* [Exercise aim]: Give only the number of lines in the following entries where "histidine" appears.

Dataset items
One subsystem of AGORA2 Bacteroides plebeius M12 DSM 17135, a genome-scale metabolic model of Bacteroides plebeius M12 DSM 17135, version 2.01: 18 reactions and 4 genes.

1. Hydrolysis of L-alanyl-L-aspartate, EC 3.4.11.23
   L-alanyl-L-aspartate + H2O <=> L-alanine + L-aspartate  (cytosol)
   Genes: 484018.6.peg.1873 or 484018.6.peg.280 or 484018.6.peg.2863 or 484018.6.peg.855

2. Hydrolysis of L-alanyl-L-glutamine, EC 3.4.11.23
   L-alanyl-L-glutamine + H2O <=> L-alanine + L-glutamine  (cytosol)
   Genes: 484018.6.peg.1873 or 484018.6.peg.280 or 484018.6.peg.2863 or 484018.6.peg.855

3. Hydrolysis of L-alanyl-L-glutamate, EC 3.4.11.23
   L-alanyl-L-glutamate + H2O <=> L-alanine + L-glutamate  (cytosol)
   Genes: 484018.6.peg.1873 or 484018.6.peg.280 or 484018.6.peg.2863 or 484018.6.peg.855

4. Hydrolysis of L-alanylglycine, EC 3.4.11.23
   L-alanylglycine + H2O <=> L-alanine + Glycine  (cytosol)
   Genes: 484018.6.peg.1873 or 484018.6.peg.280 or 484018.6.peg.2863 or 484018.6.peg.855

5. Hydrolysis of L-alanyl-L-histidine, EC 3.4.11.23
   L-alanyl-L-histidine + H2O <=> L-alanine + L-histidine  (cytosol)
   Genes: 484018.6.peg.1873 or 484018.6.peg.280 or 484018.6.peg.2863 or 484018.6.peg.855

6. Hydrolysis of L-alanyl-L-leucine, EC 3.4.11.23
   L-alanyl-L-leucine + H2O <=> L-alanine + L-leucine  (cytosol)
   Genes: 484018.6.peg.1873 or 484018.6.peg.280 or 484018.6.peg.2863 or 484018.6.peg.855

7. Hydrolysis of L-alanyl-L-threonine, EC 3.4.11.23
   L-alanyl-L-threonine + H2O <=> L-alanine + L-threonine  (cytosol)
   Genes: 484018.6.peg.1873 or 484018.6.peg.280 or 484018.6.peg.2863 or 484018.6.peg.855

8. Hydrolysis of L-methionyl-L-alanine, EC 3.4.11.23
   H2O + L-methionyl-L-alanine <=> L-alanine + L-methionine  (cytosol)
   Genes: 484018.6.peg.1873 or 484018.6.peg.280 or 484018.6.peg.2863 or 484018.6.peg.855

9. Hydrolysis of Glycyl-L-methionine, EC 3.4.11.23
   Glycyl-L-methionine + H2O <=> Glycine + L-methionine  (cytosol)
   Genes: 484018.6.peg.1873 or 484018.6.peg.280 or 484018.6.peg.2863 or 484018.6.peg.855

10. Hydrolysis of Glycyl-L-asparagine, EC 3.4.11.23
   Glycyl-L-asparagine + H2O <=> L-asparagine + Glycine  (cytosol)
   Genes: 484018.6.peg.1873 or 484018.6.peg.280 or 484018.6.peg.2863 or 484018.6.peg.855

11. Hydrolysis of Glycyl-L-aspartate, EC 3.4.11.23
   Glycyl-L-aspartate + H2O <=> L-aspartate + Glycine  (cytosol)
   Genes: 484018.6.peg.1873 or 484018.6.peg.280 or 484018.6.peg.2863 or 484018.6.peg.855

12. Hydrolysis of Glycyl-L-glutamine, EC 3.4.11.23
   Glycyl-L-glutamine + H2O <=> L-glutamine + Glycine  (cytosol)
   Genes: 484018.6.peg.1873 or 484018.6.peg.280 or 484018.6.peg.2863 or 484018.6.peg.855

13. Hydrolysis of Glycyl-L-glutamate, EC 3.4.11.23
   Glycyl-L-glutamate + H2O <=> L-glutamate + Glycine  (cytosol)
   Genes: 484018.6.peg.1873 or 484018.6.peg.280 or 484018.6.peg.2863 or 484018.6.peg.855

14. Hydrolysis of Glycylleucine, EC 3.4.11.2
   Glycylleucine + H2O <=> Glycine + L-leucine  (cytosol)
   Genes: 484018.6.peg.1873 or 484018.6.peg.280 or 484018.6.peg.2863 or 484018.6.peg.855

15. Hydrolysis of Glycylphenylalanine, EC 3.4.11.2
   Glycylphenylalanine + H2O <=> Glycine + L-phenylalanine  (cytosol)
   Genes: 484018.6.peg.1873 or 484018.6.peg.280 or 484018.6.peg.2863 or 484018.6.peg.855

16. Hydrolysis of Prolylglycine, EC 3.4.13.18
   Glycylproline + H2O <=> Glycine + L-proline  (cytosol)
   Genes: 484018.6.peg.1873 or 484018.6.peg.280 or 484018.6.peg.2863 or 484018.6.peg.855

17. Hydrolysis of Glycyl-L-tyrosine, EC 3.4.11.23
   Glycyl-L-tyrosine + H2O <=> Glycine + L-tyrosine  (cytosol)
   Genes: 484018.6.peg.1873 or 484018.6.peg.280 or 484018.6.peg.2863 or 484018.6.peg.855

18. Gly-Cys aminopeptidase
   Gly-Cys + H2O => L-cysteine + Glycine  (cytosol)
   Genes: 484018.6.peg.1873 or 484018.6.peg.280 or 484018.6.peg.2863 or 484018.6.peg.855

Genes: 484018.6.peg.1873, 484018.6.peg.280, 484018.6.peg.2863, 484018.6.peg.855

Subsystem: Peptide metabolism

* [Exercise answer]: 2